周一雖不是自己的頂頭上司,但可是特訓營第一的頂尖人物,說話極有分量,將來真要是報復自己,說不上自己又會被送進「鼠籠」,那種罪好歹不能再受第二遍。
知道孤鳴鶴很尊重自己的意見,小舞抓住他的衣袖,眼帶祈求說︰「孤大哥,他們……還有事,咱倆先走」。
周一伸著胳膊,擋在小舞面前,「不許走!」。
孤鳴鶴一抖手,周一就感覺一股氣浪拍在身上,他翻滾著摔在雪地上,三個伙伴也都蹬蹬後退了五六步,堪堪穩住腳步。
四人眼睜睜看著孤鳴鶴,伸手攔住小舞的腰,腳好像都沒點地,幾個蹦跳就沒了蹤影。
二四直接看傻了,嘴里不自覺嘟囔著,「媽呀,他是人嗎?若是輕功,也忒好了吧!?」。
周一從地上狼狽地爬起來,自知根本就不是孤鳴鶴的對手,料定人已經追不上,他拍拍上的雪,對二四等無奈地交代。
「我們找個隱秘處,先藏起來,等救兵來後,混入他們的隊伍……進穿雲關」
二四奇怪,「進穿雲關?我們不保護……六四了」。
周一氣憤填膺,「她想找死,就隨她去,我們進城……去傳播被劫糧的消息,再放幾把火,幫著呂帥……拿下穿雲關」。

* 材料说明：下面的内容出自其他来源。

# Fluorobenzoate degradation - Usitatibacter rugosus
KEGG pathway uru00364
Organism: Usitatibacter rugosus (Prokaryotes > Bacteria > Betaproteobacteria > Usitatibacter)
Class: Metabolism > Xenobiotics biodegradation and metabolism

## Reactions
  Bromoxynil => 3,5-Dibromo-4-hydroxybenzamide. Bromoxynil + H2O <=> 3,5-Dibromo-4-hydroxybenzamide (R07780, EC 4.2.1.84). Catalysed by nitrile hydratase subunit alpha: nthA (DSM104443_01183); nitrile hydratase subunit beta: nthB (DSM104443_01182).
  5-Fluoromuconolactone => 2-Maleylacetate. 5-Fluoromuconolactone + H2O <=> 2-Maleylacetate + Hydrofluoric acid (R08120, EC 3.1.1.45). Catalysed by carboxymethylenebutenolidase: DSM104443_01955.
  4-Fluoromuconolactone => 2-Maleylacetate. 4-Fluoromuconolactone + H2O <=> 2-Maleylacetate + Hydrofluoric acid (R08121, EC 3.1.1.45). Catalysed by carboxymethylenebutenolidase: DSM104443_01955.
# Ascorbate and aldarate metabolism - Roseomonas gilardii
KEGG pathway rgi00053
Organism: Roseomonas gilardii (Prokaryotes > Bacteria > Alphaproteobacteria > Roseomonas)
Class: Metabolism > Carbohydrate metabolism

UDP-GlcA/GalA biosynthesis, UDP-Glc => UDP-GlcA => UDP-GalA (module M00999, complete in this genome)
1. UDP-glucose => UDP-glucuronate. UDP-glucose + H2O + 2 NAD+ <=> UDP-glucuronate + 2 NADH + 2 H+ (R00286, EC 1.1.1.22). Catalysed by UDPglucose 6-dehydrogenase: RGI145_05535.
2. UDP-glucuronate <=> UDP-D-galacturonate (R01385, EC 5.1.3.6). Catalysed by UDP-glucuronate 4-epimerase: RGI145_18005.

Further reactions
* L-Gulonate <=> L-Gulono-1,4-lactone. L-Gulono-1,4-lactone + H2O <=> L-Gulonate (R02933, EC 3.1.1.17). Catalysed by gluconolactonase: RGI145_02370, RGI145_06035.
* L-Galactose => L-Galactono-1,4-lactone. L-Galactose + NAD+ <=> L-Galactono-1,4-lactone + NADH + H+ (R07675, EC 1.1.1.122). Catalysed by D-threo-aldose 1-dehydrogenase: RGI145_06150, RGI145_18530, RGI145_20040.
* D-Glucuronolactone <=> D-Glucarate. D-Glucuronolactone + NAD+ + 2 H2O <=> D-Glucarate + NADH + H+ (R02957, EC 1.2.1.3). Catalysed by aldehyde dehydrogenase (NAD+): RGI145_16255.
* 5-Dehydro-4-deoxy-D-glucarate <=> 2,5-Dioxopentanoate. 5-Dehydro-4-deoxy-D-glucarate <=> 2,5-Dioxopentanoate + H2O + CO2 (R02279, EC 4.2.1.41). Catalysed by 5-dehydro-4-deoxyglucarate dehydratase: RGI145_16555.
* 2,5-Dioxopentanoate <=> 2-Oxoglutarate. 2,5-Dioxopentanoate + NADP+ + H2O <=> 2-Oxoglutarate + NADPH + H+ (R00264, EC 1.2.1.26, 1.2.1.3). Catalysed by aldehyde dehydrogenase (NAD+): RGI145_16255; 2,5-dioxopentanoate dehydrogenase: RGI145_12155.
* 2-Dehydro-3-deoxy-L-arabinonate <=> 2,5-Dioxopentanoate. 2-Dehydro-3-deoxy-L-arabinonate <=> 2,5-Dioxopentanoate + H2O (R02278, EC 4.2.1.43). Catalysed by 2-keto-3-deoxy-L-arabinonate dehydratase: RGI145_17600.
* D-Galacturonate => D-Galactaro-1,5-lactone. D-Galacturonate + NAD+ <=> D-Galactaro-1,5-lactone + NADH + H+ (R10841, EC 1.1.1.203). Catalysed by uronate dehydrogenase: RGI145_19385.
* L-Arabinonate <=> 2-Dehydro-3-deoxy-L-arabinonate. L-Arabinonate <=> 2-Dehydro-3-deoxy-L-arabinonate + H2O (R02522, EC 4.2.1.25). Catalysed by L-arabonate dehydrase: RGI145_17605.

Modules complete in this genome
* UDP-GlcA/GalA biosynthesis, UDP-Glc => UDP-GlcA => UDP-GalA (M00999)
THMt3pp: Thiamine Transport in via Proton Antiport, periplasmatic | proton [cytoplasm] + Thiamin [periplasm] <-> proton [periplasm] + Thiamin [cytoplasm] | several | - | - | -
THR_Ltex: L-threonine diffusion extracellular to periplasm | L-threonine [extracellular] <-> L-threonine [periplasm] | several | - | - | -
THRt2rpp: L-threonine reversible transport via proton symport, periplasmatic | proton [periplasm] + L-threonine [periplasm] <-> proton [cytoplasm] + L-threonine [cytoplasm] | several | - | - | -
THYMDtex: Thymidine diffusion extracellular to periplasm | Thymidine [extracellular] <-> Thymidine [periplasm] | several | - | - | -
THMDt2rpp: Thymidine Transport in via Proton Symport Reversible, periplasmatic | proton [periplasm] + Thymidine [periplasm] <-> proton [cytoplasm] + Thymidine [cytoplasm] | several | - | - | -
TMAOtex: Trimethylamine N-oxide diffusion extracellular to periplasm | Trimethylamine N-oxide [extracellular] <-> Trimethylamine N-oxide [periplasm] | several | - | - | -
TMAtex: trimethylamine diffusion extracellular to periplasm | trimethylamine [extracellular] <-> trimethylamine [periplasm] | several | - | - | -
TMAt2rpp: Trimethylamine transport via proton symport, reversible, periplasmatic | proton [periplasm] + trimethylamine [periplasm] <-> proton [cytoplasm] + trimethylamine [cytoplasm] | several | - | - | -
TREtex: Trehalose diffusion extracellular to periplasm | Trehalose [extracellular] <-> Trehalose [periplasm] | several | - | - | -
TREptspp: trehalose transport via PEP:Pyr PTS, periplasmatic | Phosphoenolpyruvate [cytoplasm] + Trehalose [periplasm] -> Pyruvate [cytoplasm] + alpha,alpha-Trehalose 6-phosphate [cytoplasm] | several | 2.7.1.69 | - | -
TRP_Ltex: L-tryptophan diffusion extracellular to periplasm | L-tryptophan [extracellular] <-> L-tryptophan [periplasm] | several | - | - | -
TRPt2rpp: L-tryptophan reversible transport via proton symport, periplasmatic | proton [periplasm] + L-tryptophan [periplasm] <-> proton [cytoplasm] + L-tryptophan [cytoplasm] | several | - | - | -
TSULtex: thiosulfate(2-) diffusion extracellular to periplasm | thiosulfate(2-) [extracellular] <-> thiosulfate(2-) [periplasm] | several | - | - | -
TSULabcpp: thiosulfate transport via ABC system, periplasmatic | ATP [cytoplasm] + Water [cytoplasm] + thiosulfate(2-) [periplasm] -> ADP [cytoplasm] + proton [cytoplasm] + hydrogenphosphate [cytoplasm] + thiosulfate(2-) [cytoplasm] | several | 3.6.3.25 | - | -
TTDCAtex: tetradecanoate (n-C14:0) diffusion extracellular to periplasm | tetradecanoate (n-C14:0) [extracellular] <-> tetradecanoate (n-C14:0) [periplasm] | several | - | - | -
TTDCAt2pp: Tetradecanoate transport via proton symport, periplasmatic | proton [periplasm] + tetradecanoate (n-C14:0) [periplasm] -> proton [cytoplasm] + tetradecanoate (n-C14:0) [cytoplasm] | several | - | - | -
TYMtex: tyraminium diffusion extracellular to periplasm | Tyramine [extracellular] <-> Tyramine [periplasm] | several | - | - | -
TYMt2rpp: Tyramine transport in via proton symport reversible, periplasmatic | proton [periplasm] + Tyramine [periplasm] <-> proton [cytoplasm] + Tyramine [cytoplasm] | several | - | - | -
TYR_Ltex: L-tyrosine diffusion extracellular to periplasm | L-tyrosine [extracellular] <-> L-tyrosine [periplasm] | several | - | - | -
TYRt2rpp: L-tyrosine reversible transport via proton symport, periplasmatic | proton [periplasm] + L-tyrosine [periplasm] <-> proton [cytoplasm] + L-tyrosine [cytoplasm] | several | - | - | -
URAtex: uracil diffusion extracellular to periplasm | uracil [extracellular] <-> uracil [periplasm] | several | - | - | -
URAt2pp: uracil transport in via proton symport, periplasmatic | proton [periplasm] + uracil [periplasm] -> proton [cytoplasm] + uracil [cytoplasm] | several | - | - | -
UREAtex: Urea diffusion extracellular to periplasm | Urea [extracellular] <-> Urea [periplasm] | several | - | - | -
UREAtpp: Urea Transport via Facilitate Diffusion, periplasmatic | Urea [periplasm] <-> Urea [cytoplasm] | several | - | - | -
URItex: Uridine diffusion extracellular to periplasm | Uridine [extracellular] <-> Uridine [periplasm] | several | - | - | -
Galactose metabolism in unclassified Lachnospiraceae (metagenomic species pangenome msp_0758)
Subsystem of Gut microbiome atlas model msp_0758, a genome-scale metabolic model of unclassified Lachnospiraceae (metagenomic species pangenome msp_0758). It holds 17 reactions.
The model file names no subsystems; reactions are grouped by the subsystem or pathway that their identifiers have in BiGG, VMH, KEGG or MetaCyc.

1. UDPglucose 4-epimerase (rxn00214), EC 5.1.3.2
   UDP-glucose <-> UDP-galactose  (cytosol)

2. UDP-D-galactopyranose furanomutase (rxn00358), EC 5.4.99.9
   UDP-galactose <-> UDP-D-galacto-1,4-furanose  (cytosol)

3. UDPglucose:alpha-D-galactose-1-phosphate uridylyltransferase (rxn00701), EC 2.7.7.12
   UDP-glucose + D-Galactose 1-phosphate <-> UDP-galactose + Glucose-1-phosphate  (cytosol)

4. Galactosylglycerol galactohydrolase (rxn00819), EC 3.2.1.22
   H2O + Galactosylglycerol -> Glycerol + Galactose  (cytosol)

5. ATP:D-galactose 1-phosphotransferase (rxn00808), EC 2.7.1.6
   ATP + Galactose -> ADP + D-Galactose 1-phosphate  (cytosol)

6. 1-alpha-D-Galactosyl-myo-inositol galactohydrolase (rxn00890), EC 3.2.1.22
   H2O + Galactinol -> Galactose + L-Inositol  (cytosol)

7. Epimelibiose galactohydrolase (rxn00977), EC 3.2.1.22
   H2O + Epimelibiose -> Galactose + D-Mannose  (cytosol)

8. Melibiitol galactohydrolase (rxn02093), EC 3.2.1.22
   H2O + Melibiitol -> Galactose + Sorbitol  (cytosol)

9. ATP:D-tagatose-6-phosphate 1-phosphotransferase (rxn02314), EC 2.7.1.11, 2.7.1.144, 2.7.1.145, 2.7.1.56
   ATP + D-Tagatose 6-phosphate -> ADP + D-Tagatose 1,6-biphosphate  (cytosol)

10. ITP:D-Tagatose 6-phosphate 1-phosphotransferase (rxn02317), EC 2.7.1.11
   ITP + D-Tagatose 6-phosphate <-> IDP + D-Tagatose 1,6-biphosphate  (cytosol)

11. CTP:D-Tagatose 6-phosphate 1-phosphotransferase (rxn02315), EC 2.7.1.11
   CTP + D-Tagatose 6-phosphate -> CDP + D-Tagatose 1,6-biphosphate  (cytosol)

12. UTP:D-Tagatose 6-phosphate 1-phosphotransferase (rxn02316), EC 2.7.1.11
   UTP + D-Tagatose 6-phosphate -> UDP + D-Tagatose 1,6-biphosphate  (cytosol)

13. a-galactosidase (stachyose) (rxn02596), EC 3.2.1.22
   H2O + Stachyose -> Galactose + Melitose  (cytosol)

14. Raffinose galactohydrolase (rxn00818), EC 3.2.1.22
   H2O + Melitose -> Sucrose + Galactose  (cytosol)

15. alpha-D-Glucoside glucohydrolase (rxn00575), EC 3.2.1.20, 3.2.1.26, 3.2.1.48
   H2O + Sucrose -> D-Glucose + D-Fructose  (cytosol)

16. rxn03838, EC 3.2.1.22
   H2O + Manninotriose -> Galactose + Melibiose  (cytosol)

17. alpha-D-Glucoside glucohydrolase (rxn00817), EC 3.2.1.20, 3.2.1.22
   H2O + Melibiose -> D-Glucose + Galactose  (cytosol)
A KEGG organism pathway
Organism: Apibacter sp. B2966 (Prokaryotes > Bacteria > Bacteroidota > Apibacter)

[Reactions]
- 7,9,12-Octaketide intermediate 1 => 7,9,12-Octaketide intermediate 2. 7,9,12-Octaketide intermediate 1 + NADPH + H+ <=> 7,9,12-Octaketide intermediate 2 + NADP+ (R09262, EC 1.1.1.-). Catalysed by ketoreductase: G8C43_05870.
- 7,9,12-Octaketide intermediate 2 => 7,9,12-Octaketide intermediate 3. 7,9,12-Octaketide intermediate 2 <=> 7,9,12-Octaketide intermediate 3 + 2 H2O (R09265, EC 4.2.1.-). Catalysed by aromatase: G8C43_05915.
- 18-Carbamoyl-3,5,7,9,11,13,15,17-octaoxooctadecanoyl-[acp] => C-9 Reduced nonaketamide. 18-Carbamoyl-3,5,7,9,11,13,15,17-octaoxooctadecanoyl-[acp] + NADPH + H+ <=> C-9 Reduced nonaketamide + NADP+ (R06642, EC 1.1.1.-). Catalysed by ketoreductase: G8C43_05870.
- 7,9,12-Decaketide intermediate 1 => 7,9,12-Decaketide intermediate 2. 7,9,12-Decaketide intermediate 1 + NADPH + H+ <=> 7,9,12-Decaketide intermediate 2 + NADP+ (R09263, EC 1.1.1.-). Catalysed by ketoreductase: G8C43_05870.
- Links 7,9,12-Decaketide intermediate 4 and 7,9,12-Decaketide intermediate 5. 7,9,12-Decaketide intermediate 4 + NADPH + H+ <=> 7,9,12-Decaketide intermediate 5 + NADP+ (R09264, EC 1.1.1.-). Catalysed by ketoreductase: G8C43_05870.

This pathway is Biosynthesis of type II polyketide backbone - Apibacter sp. B2966.
KEGG pathway apib01056
Class: Metabolism > Metabolism of terpenoids and polyketides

二三插話,「好!還是做這樣的事……痛快,之前,快被憋屈死了」。
周一繼續安排道︰「二四,你馬上給呂帥……飛鴿傳信,告知劫糧草情況,及我們進城的打算,若見放火的信號……可考慮攻城」。
二四應答,「是!隊長」。
周一又道︰「六四?你飛鴿再傳信,給……,哦,先算了,等進穿雲關後……再說吧」。
「好!」
雪依舊飄飄揚揚下著,覆蓋了一切,出了熊熊燃燒的大火,好像什麼都沒發生過。
夏大叔帶著劫糧的鄉人早已回到山洞,大多數鄉人都已睡下,夏大叔和幾個長輩還沒睡,大家圍在篝火旁,相互對望著,眼中有盈盈的淚花。
一個花白胡子的老者嘴角抽動著,「得救啦!我們……都得救了……」。
夏大叔也激動的有些哽咽,「是!我們真好運,踫到了……救苦救難的神仙」。
「是呀,之前,我這心……撲騰撲騰地跳,沒想到啊,真就辦成了,一個都沒傷著,還沒被發現,太好了,感謝老天……「
白胡子老者又開口,「現在,都想想……怎麼把糧……送出去?但不能引起……別人懷疑」。
一個精瘦的老者跟話,「是呀,能幫的……一定要幫,讓鄉里鄉親們……也都有機會……活下來去」。